• WHAT THIS TASK INVOLVES
Two lines in the data below mark the range: the one with "1) Pimeloyl-[acyl-carrier protein]" and the one with "3) 8-Amino-7-oxononanoate =>". Return both, along with every line between them, exactly.
─── MATERIAL TO PROCESS
Pathway: Sphingolipid metabolism - Streptomyces sp. 71268
KEGG pathway strz00600
Organism: Streptomyces sp. 71268 (Prokaryotes > Bacteria > Actinomycetota > Streptomyces)
Only part of this genome's gene assignments is listed here.
Class: Metabolism > Lipid metabolism

## Reactions
Lactosylceramide => Glucosylceramide. Lactosylceramide + H2O <=> Glucosylceramide + D-Galactose (R03355, EC 3.2.1.23). Catalysed by beta-galactosidase: OYE22_29590.
GM4 => Galactosylceramide. Galactosylceramide + N-Acetylneuraminate <=> GM4 + H2O (R04018, EC 3.2.1.18). Catalysed by sialidase-1: OYE22_11685, OYE22_28500.
GM3 => Lactosylceramide. Lactosylceramide + N-Acetylneuraminate <=> GM3 + H2O (R03491, EC 3.2.1.18). Catalysed by sialidase-1: OYE22_11685, OYE22_28500.
* Isochorismate <=> 2-Succinyl-5-enolpyruvyl-6-hydroxy-3-cyclohexene-1-carboxylate. Isochorismate + 2-Oxoglutarate <=> 2-Succinyl-5-enolpyruvyl-6-hydroxy-3-cyclohexene-1-carboxylate + CO2 (R08165, EC 2.2.1.9). Catalysed by 2-succinyl-5-enolpyruvyl-6-hydroxy-3-cyclohexene-1-carboxylate synthase: DP113_23405.
* 2-Succinyl-5-enolpyruvyl-6-hydroxy-3-cyclohexene-1-carboxylate <=> (1R,6R)-6-Hydroxy-2-succinylcyclohexa-2,4-diene-1-carboxylate. 2-Succinyl-5-enolpyruvyl-6-hydroxy-3-cyclohexene-1-carboxylate <=> (1R,6R)-6-Hydroxy-2-succinylcyclohexa-2,4-diene-1-carboxylate + Pyruvate (R08166, EC 4.2.99.20). Catalysed by 2-succinyl-6-hydroxy-2,4-cyclohexadiene-1-carboxylate synthase: menH (DP113_07120).
* 2-Succinylbenzoate <=> 2-Succinylbenzoyl-CoA. ATP + 2-Succinylbenzoate + CoA <=> AMP + Diphosphate + 2-Succinylbenzoyl-CoA (R04030, EC 6.2.1.26). Catalysed by o-succinylbenzoate---CoA ligase: DP113_28070.
* Precorrin 3B <=> Precorrin 4. S-Adenosyl-L-methionine + Precorrin 3B <=> S-Adenosyl-L-homocysteine + Precorrin 4 (R05180, EC 2.1.1.131). Catalysed by cobalt-precorrin 5A hydrolase / cobalt-factor III methyltransferase / precorrin-3B C17-methyltransferase: cobJ.
* Precorrin 4 <=> Precorrin 5. S-Adenosyl-L-methionine + Precorrin 4 <=> S-Adenosyl-L-homocysteine + Precorrin 5 (R05181, EC 2.1.1.133). Catalysed by precorrin-4/cobalt-precorrin-4 C11-methyltransferase: cobM.
* Precorrin 6Y <=> Precorrin 8X. 2 S-Adenosyl-L-methionine + Precorrin 6Y <=> 2 S-Adenosyl-L-homocysteine + Precorrin 8X + CO2 (R05149, EC 2.1.1.132). Catalysed by precorrin-6B C5,15-methyltransferase / cobalt-precorrin-6B C5,C15-methyltransferase: DP113_21365.
* Glycine <=> L-Serine. 5,10-Methylenetetrahydrofolate + Glycine + H2O <=> Tetrahydrofolate + L-Serine (R00945, EC 2.1.2.1). Catalysed by glycine hydroxymethyltransferase: glyA (DP113_03580).
* UDP-3-O-(3-hydroxytetradecanoyl)-N-acetylglucosamine <=> UDP-3-O-(3-hydroxytetradecanoyl)-D-glucosamine. UDP-3-O-(3-hydroxytetradecanoyl)-N-acetylglucosamine + H2O <=> UDP-3-O-(3-hydroxytetradecanoyl)-D-glucosamine + Acetate (R04587, EC 3.5.1.108). Catalysed by UDP-3-O-[3-hydroxymyristoyl] N-acetylglucosamine deacetylase: DP113_15010.
* UDP-3-O-(3-hydroxytetradecanoyl)-D-glucosamine <=> UDP-2,3-bis(3-hydroxytetradecanoyl)glucosamine. UDP-3-O-(3-hydroxytetradecanoyl)-D-glucosamine + (3R)-3-Hydroxytetradecanoyl-[acyl-carrier protein] <=> UDP-2,3-bis(3-hydroxytetradecanoyl)glucosamine + Acyl-carrier protein (R04550, EC 2.3.1.191). Catalysed by UDP-3-O-[3-hydroxymyristoyl] glucosamine N-acyltransferase: lpxD (DP113_26725).
* UDP-2,3-bis(3-hydroxytetradecanoyl)glucosamine + Lipid X <=> Lipid A disaccharide. UDP-2,3-bis(3-hydroxytetradecanoyl)glucosamine + Lipid X <=> UDP + Lipid A disaccharide (R04606, EC 2.4.1.182). Catalysed by lipid-A-disaccharide synthase: DP113_14995.
* D-Glucono-1,5-lactone 6-phosphate <=> 6-Phospho-D-gluconate. D-Glucono-1,5-lactone 6-phosphate + H2O <=> 6-Phospho-D-gluconate (R02035, EC 3.1.1.31). Catalysed by 6-phosphogluconolactonase: pgl (DP113_01545), pgl (DP113_29440).
* D-Ribulose 1,5-bisphosphate <=> 2-Phosphoglycolate + 3-Phospho-D-glycerate. D-Ribulose 1,5-bisphosphate + Oxygen <=> 3-Phospho-D-glycerate + 2-Phosphoglycolate (R03140, EC 4.1.1.39). Catalysed by ribulose-bisphosphate carboxylase large chain: rbcL.
* 2-Phosphoglycolate <=> Glycolate. 2-Phosphoglycolate + H2O <=> Glycolate + Orthophosphate (R01334, EC 3.1.3.18). Catalysed by phosphoglycolate phosphatase: DP113_17490.
* Glycolate + Oxygen <=> Glyoxylate + Hydrogen peroxide (R00475, EC 1.1.3.15). Catalysed by glycolate dehydrogenase FAD-linked subunit: glcD (DP113_00625); glycolate dehydrogenase iron-sulfur subunit: DP113_22610.
* 3-Ketoglutaryl-[acp] methyl ester <=> 3-Hydroxyglutaryl-[acp] methyl ester. 3-Ketoglutaryl-[acp] methyl ester + NADPH + H+ <=> 3-Hydroxyglutaryl-[acp] methyl ester + NADP+ (R10116, EC 1.1.1.100). Catalysed by 3-oxoacyl-[acyl-carrier protein] reductase: fabG.
* 3-Hydroxyglutaryl-[acp] methyl ester <=> Enoylglutaryl-[acp] methyl ester. 3-Hydroxyglutaryl-[acp] methyl ester <=> Enoylglutaryl-[acp] methyl ester + H2O (R10117, EC 4.2.1.59). Catalysed by 3-hydroxyacyl-[acyl-carrier-protein] dehydratase: fabZ.
* 3-Ketopimeloyl-[acp] methyl ester <=> 3-Hydroxypimeloyl-[acp] methyl ester. 3-Ketopimeloyl-[acp] methyl ester + NADPH + H+ <=> 3-Hydroxypimeloyl-[acp] methyl ester + NADP+ (R10120, EC 1.1.1.100). Catalysed by 3-oxoacyl-[acyl-carrier protein] reductase: fabG.
* 3-Hydroxypimeloyl-[acp] methyl ester <=> Enoylpimeloyl-[acp] methyl ester. 3-Hydroxypimeloyl-[acp] methyl ester <=> Enoylpimeloyl-[acp] methyl ester + H2O (R10121, EC 4.2.1.59). Catalysed by 3-hydroxyacyl-[acyl-carrier-protein] dehydratase: fabZ.
* 2,5-Diamino-6-(5-phospho-D-ribosylamino)pyrimidin-4(3H)-one <=> 5-Amino-6-(5'-phosphoribosylamino)uracil. 2,5-Diamino-6-(5-phospho-D-ribosylamino)pyrimidin-4(3H)-one + H2O <=> 5-Amino-6-(5'-phosphoribosylamino)uracil + Ammonia (R03459, EC 3.5.4.26). Catalysed by diaminohydroxyphosphoribosylaminopyrimidine deaminase / 5-amino-6-(5-phosphoribosylamino)uracil reductase: ribD (DP113_08310).
* 5-Amino-6-(5'-phosphoribosylamino)uracil <=> 5-Amino-6-(5'-phospho-D-ribitylamino)uracil. 5-Amino-6-(5'-phospho-D-ribitylamino)uracil + NADP+ <=> 5-Amino-6-(5'-phosphoribosylamino)uracil + NADPH + H+ (R03458, EC 1.1.1.193). Catalysed by diaminohydroxyphosphoribosylaminopyrimidine deaminase / 5-amino-6-(5-phosphoribosylamino)uracil reductase: ribD.
* 1-Deoxy-D-xylulose 5-phosphate + Iminoglycine + Thiocarboxy-[sulfur-carrier protein] <=> 2-[(2R,5Z)-2-Carboxy-4-methylthiazol-5(2H)-ylidene]ethyl phosphate. 1-Deoxy-D-xylulose 5-phosphate + Iminoglycine + Thiocarboxy-[sulfur-carrier protein] <=> 2-[(2R,5Z)-2-Carboxy-4-methylthiazol-5(2H)-ylidene]ethyl phosphate + Sulfur-carrier protein + 2 H2O (R10247, EC 2.8.1.10). Catalysed by thiazole synthase: thiO (DP113_31380).
* 4-Amino-2-methyl-5-(phosphooxymethyl)pyrimidine <=> 4-Amino-5-hydroxymethyl-2-methylpyrimidine diphosphate. ATP + 4-Amino-2-methyl-5-(phosphooxymethyl)pyrimidine <=> ADP + 4-Amino-5-hydroxymethyl-2-methylpyrimidine diphosphate (R04509, EC 2.7.4.7). Catalysed by hydroxymethylpyrimidine/phosphomethylpyrimidine kinase: thiD (DP113_14245).
* Thiamin monophosphate <=> Thiamin diphosphate. ATP + Thiamin monophosphate <=> ADP + Thiamin diphosphate (R00617, EC 2.7.4.16). Catalysed by thiamine-monophosphate kinase: DP113_30640.
* Demethylmenaquinol <=> Menaquinol. Demethylmenaquinol + S-Adenosyl-L-methionine <=> Menaquinol + S-Adenosyl-L-homocysteine (R09736, EC 2.1.1.163). Catalysed by demethylmenaquinone methyltransferase / 2-methoxy-6-polyprenyl-1,4-benzoquinol methylase: DP113_31335.
SRR9274769.asm1 (Gibbons-Lab/2021_microbiome_course_data): Iron uptake and metabolism
Organism: an organism or community that the file does not name
4 reactions and 1 gene.
The model file names no subsystems; reactions are grouped by the subsystem or pathway that their identifiers have in BiGG, VMH, KEGG or MetaCyc.

reaction | equation | compartment | EC | gene rule | PMID
FE3PYOVD2tonex: Ferrypioverdine  Pputida specific  Ton dependent transport | Ferrypyoverdine P putida KT2440 specific [extracellular space] + H+ [periplasm] => Ferrypyoverdine P putida KT2440 specific [periplasm] + H+ [cytosol] | several | - | - | -
FE3PYOVDDR2: Ferrypyoverdine  dissociation reduction  Pputida specific | 2 Ferrypyoverdine P putida KT2440 specific + Reduced pyrroloquinoline-quinone <=> 2 Fe2+ + 2 H+ + Pyrroloquinoline-quinone + 2 Pyoverdine P putida specific | periplasm | - | - | -
PYOVD2tex: Pyoverdine export system | ATP [cytosol] + H2O [cytosol] + Pyoverdine P putida specific [periplasm] => ADP [cytosol] + H+ [cytosol] + Phosphate [cytosol] + Pyoverdine P putida specific [extracellular space] | several | - | k141_19_119 | -
FE3PYOVDL2: Ferripyoverdine complex formation  P putida KT2440 specific | Iron (Fe3+) + Pyoverdine P putida specific <=> Ferrypyoverdine P putida KT2440 specific | extracellular space | - | spontaneous | -
A KEGG organism pathway
Organism: Campylobacter jejuni subsp. jejuni 00-6200 (Prokaryotes > Bacteria > Campylobacterota > Campylobacter)

Reactions
  L-Glutamate => L-Glutamyl 5-phosphate. ATP + L-Glutamate <=> ADP + L-Glutamyl 5-phosphate (R00239, EC 2.7.2.11). Catalysed by glutamate 5-kinase: PJ18_00495.
  L-Glutamyl 5-phosphate => L-Glutamate 5-semialdehyde. L-Glutamate 5-semialdehyde + Orthophosphate + NADP+ <=> L-Glutamyl 5-phosphate + NADPH + H+ (R03313, EC 1.2.1.41). Catalysed by glutamate-5-semialdehyde dehydrogenase: PJ18_02775.

Name of this pathway: Carbapenem biosynthesis - Campylobacter jejuni subsp. jejuni 00-6200
KEGG pathway cjw00332
Class: Metabolism > Biosynthesis of other secondary metabolites
# Streptomycin biosynthesis - Brucella suis VBI22
KEGG pathway bsv00521
Organism: Brucella suis VBI22 (Prokaryotes > Bacteria > Alphaproteobacteria > Brucella)
Class: Metabolism > Biosynthesis of other secondary metabolites

[Reactions]
  dTDP-4-oxo-6-deoxy-D-glucose <=> dTDP-4-dehydro-beta-L-rhamnose (R06514, EC 5.1.3.13). Catalysed by dTDP-4-dehydrorhamnose 3,5-epimerase: rfbC (BSVBI22_B0433).
  D-Glucose 1-phosphate <=> D-Glucose 6-phosphate (R08639, EC 5.4.2.2). Catalysed by phosphoglucomutase: pgm (BSVBI22_A0058).
  1D-myo-Inositol 3-phosphate => myo-Inositol. 1D-myo-Inositol 3-phosphate + H2O <=> myo-Inositol + Orthophosphate (R01187, EC 3.1.3.25). Catalysed by myo-inositol-1(or 4)-monophosphatase: BSVBI22_A1707, BSVBI22_B0208, BSVBI22_B0709.
  myo-Inositol => 2,4,6/3,5-Pentahydroxycyclohexanone. myo-Inositol + NAD+ <=> 2,4,6/3,5-Pentahydroxycyclohexanone + NADH + H+ (R01183, EC 1.1.1.18). Catalysed by myo-inositol 2-dehydrogenase / D-chiro-inositol 1-dehydrogenase: idhA (BSVBI22_B0703).
  D-Glucose => D-Glucose 6-phosphate. ATP + D-Glucose <=> ADP + D-Glucose 6-phosphate (R00299, EC 2.7.1.2). Catalysed by glucokinase: glk (BSVBI22_B1040).
## Reaction sequence 4
1) Pantothenate => D-4'-Phosphopantothenate. ATP + Pantothenate <=> ADP + D-4'-Phosphopantothenate (R03018, EC 2.7.1.33). Catalysed by type III pantothenate kinase: coaX (Pan265_17920).
2) D-4'-Phosphopantothenate => (R)-4'-Phosphopantothenoyl-L-cysteine. CTP + D-4'-Phosphopantothenate + L-Cysteine <=> CMP + Diphosphate + (R)-4'-Phosphopantothenoyl-L-cysteine (R04231, EC 6.3.2.5). Catalysed by phosphopantothenoylcysteine decarboxylase / phosphopantothenate---cysteine ligase: coaBC_2 (Pan265_28900).
3) (R)-4'-Phosphopantothenoyl-L-cysteine => Pantetheine 4'-phosphate. (R)-4'-Phosphopantothenoyl-L-cysteine <=> Pantetheine 4'-phosphate + CO2 (R03269, EC 4.1.1.36). Catalysed by phosphopantothenoylcysteine decarboxylase / phosphopantothenate---cysteine ligase: coaBC_2.
4) Pantetheine 4'-phosphate => Dephospho-CoA. ATP + Pantetheine 4'-phosphate <=> Diphosphate + Dephospho-CoA (R03035, EC 2.7.7.3). Catalysed by pantetheine-phosphate adenylyltransferase: coaD (Pan265_07350).
5) Dephospho-CoA => CoA. ATP + Dephospho-CoA <=> ADP + CoA (R00130, EC 2.7.1.24). Catalysed by dephospho-CoA kinase: coaE (Pan265_19680).

## Reaction sequence 5
1) Pimeloyl-[acyl-carrier protein] => 8-Amino-7-oxononanoate. Pimeloyl-[acyl-carrier protein] + L-Alanine <=> 8-Amino-7-oxononanoate + Acyl-carrier protein + CO2 (R10124, EC 2.3.1.47). Catalysed by 8-amino-7-oxononanoate synthase: bioF (Pan265_12270).
2) New starting compound: Pimeloyl-CoA => 8-Amino-7-oxononanoate. Pimeloyl-CoA + L-Alanine <=> 8-Amino-7-oxononanoate + CoA + CO2 (R03210, EC 2.3.1.47). Catalysed by 8-amino-7-oxononanoate synthase: bioF.
3) 8-Amino-7-oxononanoate => 7,8-Diaminononanoate. S-Adenosyl-L-methionine + 8-Amino-7-oxononanoate <=> S-Adenosyl-4-methylthio-2-oxobutanoate + 7,8-Diaminononanoate (R03231, EC 2.6.1.62). Catalysed by adenosylmethionine---8-amino-7-oxononanoate aminotransferase: bioA (Pan265_28610).
4) 7,8-Diaminononanoate => Dethiobiotin. ATP + 7,8-Diaminononanoate + CO2 <=> ADP + Orthophosphate + Dethiobiotin (R03182, EC 6.3.3.3). Catalysed by dethiobiotin synthetase: bioD1 (Pan265_23420).
5) Dethiobiotin => Biotin. Dethiobiotin + Sulfur donor + 2 S-Adenosyl-L-methionine + 2 e- + 2 H+ <=> Biotin + 2 L-Methionine + 2 5'-Deoxyadenosine (R01078, EC 2.8.1.6). Catalysed by biotin synthase: bioB (Pan265_18360).

## Reaction sequence 6
1) IMP => N6-(1,2-Dicarboxyethyl)-AMP. GTP + IMP + L-Aspartate <=> GDP + Orthophosphate + N6-(1,2-Dicarboxyethyl)-AMP (R01135, EC 6.3.4.4). Catalysed by adenylosuccinate synthase: purA (Pan265_10060).
2) N6-(1,2-Dicarboxyethyl)-AMP => AMP. N6-(1,2-Dicarboxyethyl)-AMP <=> Fumarate + AMP (R01083, EC 4.3.2.2). Catalysed by adenylosuccinate lyase: purB (Pan265_04980).
3) AMP => ADP. ATP + AMP <=> 2 ADP (R00127, EC 2.7.4.3). Catalysed by adenylate kinase: Pan265_17880, adk (Pan265_28860).
4) ADP => ATP. ATP + NDP <=> ADP + Nucleoside triphosphate (R00331, EC 2.7.4.6). Catalysed by nucleoside-diphosphate kinase: ndk.

## Reaction sequence 7
1) Octanoyl-[acp] => [Lipoyl-carrier protein E2]-N6-octanoyl-L-lysine. Octanoyl-[acp] + Lipoyl-carrier protein E2 <=> [Lipoyl-carrier protein E2]-N6-octanoyl-L-lysine + Acyl-carrier protein (R12427, EC 2.3.1.181). Catalysed by lipoyl(octanoyl) transferase: lipB (Pan265_05000).
2) [Lipoyl-carrier protein E2]-N6-octanoyl-L-lysine => Enzyme N6-(dihydrolipoyl)lysine. [Lipoyl-carrier protein E2]-N6-octanoyl-L-lysine + [Fe-S] cluster scaffold protein carrying a [4Fe-4S]2+ cluster + 2 S-Adenosyl-L-methionine + 2 Reduced [2Fe-2S] ferredoxin + 8 H+ <=> Enzyme N6-(dihydrolipoyl)lysine + [Fe-S] cluster scaffold protein + 2 Hydrogen sulfide + 4 Fe2+ + 2 L-Methionine + 2 5'-Deoxyadenosine + 2 Oxidized [2Fe-2S] ferredoxin (R12423, EC 2.8.1.8). Catalysed by lipoyl synthase: lipA (Pan265_20040).
3) From the substrate of step 1: Octanoyl-[acp] => [Glycine cleavage system H]-N6-octanoyl-L-lysine. Octanoyl-[acp] + Glycine cleavage system H <=> [Glycine cleavage system H]-N6-octanoyl-L-lysine + Acyl-carrier protein (R12428, EC 2.3.1.181). Catalysed by lipoyl(octanoyl) transferase: lipB.
4) [Glycine cleavage system H]-N6-octanoyl-L-lysine => Dihydrolipoylprotein. [Glycine cleavage system H]-N6-octanoyl-L-lysine + [Fe-S] cluster scaffold protein carrying a [4Fe-4S]2+ cluster + 2 S-Adenosyl-L-methionine + 2 Reduced [2Fe-2S] ferredoxin + 8 H+ <=> Dihydrolipoylprotein + [Fe-S] cluster scaffold protein + 2 Hydrogen sulfide + 4 Fe2+ + 2 L-Methionine + 2 5'-Deoxyadenosine + 2 Oxidized [2Fe-2S] ferredoxin (R12424, EC 2.8.1.8). Catalysed by lipoyl synthase: lipA.

## Reaction sequence 8
1) GTP => 2,5-Diamino-6-(5-phospho-D-ribosylamino)pyrimidin-4(3H)-one. GTP + 4 H2O <=> Formate + 2,5-Diamino-6-(5-phospho-D-ribosylamino)pyrimidin-4(3H)-one + 2 Orthophosphate (R00425, EC 3.5.4.25). Catalysed by 3,4-dihydroxy 2-butanone 4-phosphate synthase / GTP cyclohydrolase II: ribBA (Pan265_24040).
2) 2,5-Diamino-6-(5-phospho-D-ribosylamino)pyrimidin-4(3H)-one => 5-Amino-6-(5'-phosphoribosylamino)uracil. 2,5-Diamino-6-(5-phospho-D-ribosylamino)pyrimidin-4(3H)-one + H2O <=> 5-Amino-6-(5'-phosphoribosylamino)uracil + Ammonia (R03459, EC 3.5.4.26). Catalysed by diaminohydroxyphosphoribosylaminopyrimidine deaminase / 5-amino-6-(5-phosphoribosylamino)uracil reductase: ribD (Pan265_27280).
3) 5-Amino-6-(5'-phosphoribosylamino)uracil => 5-Amino-6-(5'-phospho-D-ribitylamino)uracil. 5-Amino-6-(5'-phospho-D-ribitylamino)uracil + NADP+ <=> 5-Amino-6-(5'-phosphoribosylamino)uracil + NADPH + H+ (R03458, EC 1.1.1.193). Catalysed by diaminohydroxyphosphoribosylaminopyrimidine deaminase / 5-amino-6-(5-phosphoribosylamino)uracil reductase: ribD.
4) 5-Amino-6-(5'-phospho-D-ribitylamino)uracil => 5-Amino-6-(1-D-ribitylamino)uracil. Reaction R07280. No gene of this genome is placed on this step.
5) New starting compound: D-Ribulose 5-phosphate => L-3,4-Dihydroxybutan-2-one 4-phosphate. D-Ribulose 5-phosphate <=> L-3,4-Dihydroxybutan-2-one 4-phosphate + Formate (R07281, EC 4.1.99.12). Catalysed by 3,4-dihydroxy 2-butanone 4-phosphate synthase / GTP cyclohydrolase II: ribBA.
6) 5-Amino-6-(1-D-ribitylamino)uracil + L-3,4-Dihydroxybutan-2-one 4-phosphate => 6,7-Dimethyl-8-(D-ribityl)lumazine. 5-Amino-6-(1-D-ribitylamino)uracil + L-3,4-Dihydroxybutan-2-one 4-phosphate <=> 6,7-Dimethyl-8-(D-ribityl)lumazine + 2 H2O + Orthophosphate (R04457, EC 2.5.1.78). Catalysed by 6,7-dimethyl-8-ribityllumazine synthase: ribH (Pan265_18310).
7) 6,7-Dimethyl-8-(D-ribityl)lumazine => Riboflavin. 2 6,7-Dimethyl-8-(D-ribityl)lumazine <=> Riboflavin + 5-Amino-6-(1-D-ribitylamino)uracil (R00066, EC 2.5.1.9). Catalysed by riboflavin synthase: ribE (Pan265_12190).
8) Riboflavin => FMN. ATP + Riboflavin <=> ADP + FMN (R00549, EC 2.7.1.26). Catalysed by riboflavin kinase / FMN adenylyltransferase: ribF (Pan265_06520).
9) FMN => FAD. ATP + FMN <=> Diphosphate + FAD (R00161, EC 2.7.7.2). Catalysed by riboflavin kinase / FMN adenylyltransferase: ribF.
──────
• WRITTEN REPLY
1) Pimeloyl-[acyl-carrier protein] => 8-Amino-7-oxononanoate. Pimeloyl-[acyl-carrier protein] + L-Alanine <=> 8-Amino-7-oxononanoate + Acyl-carrier protein + CO2 (R10124, EC 2.3.1.47). Catalysed by 8-amino-7-oxononanoate synthase: bioF (Pan265_12270).
2) New starting compound: Pimeloyl-CoA => 8-Amino-7-oxononanoate. Pimeloyl-CoA + L-Alanine <=> 8-Amino-7-oxononanoate + CoA + CO2 (R03210, EC 2.3.1.47). Catalysed by 8-amino-7-oxononanoate synthase: bioF.
3) 8-Amino-7-oxononanoate => 7,8-Diaminononanoate. S-Adenosyl-L-methionine + 8-Amino-7-oxononanoate <=> S-Adenosyl-4-methylthio-2-oxobutanoate + 7,8-Diaminononanoate (R03231, EC 2.6.1.62). Catalysed by adenosylmethionine---8-amino-7-oxononanoate aminotransferase: bioA (Pan265_28610).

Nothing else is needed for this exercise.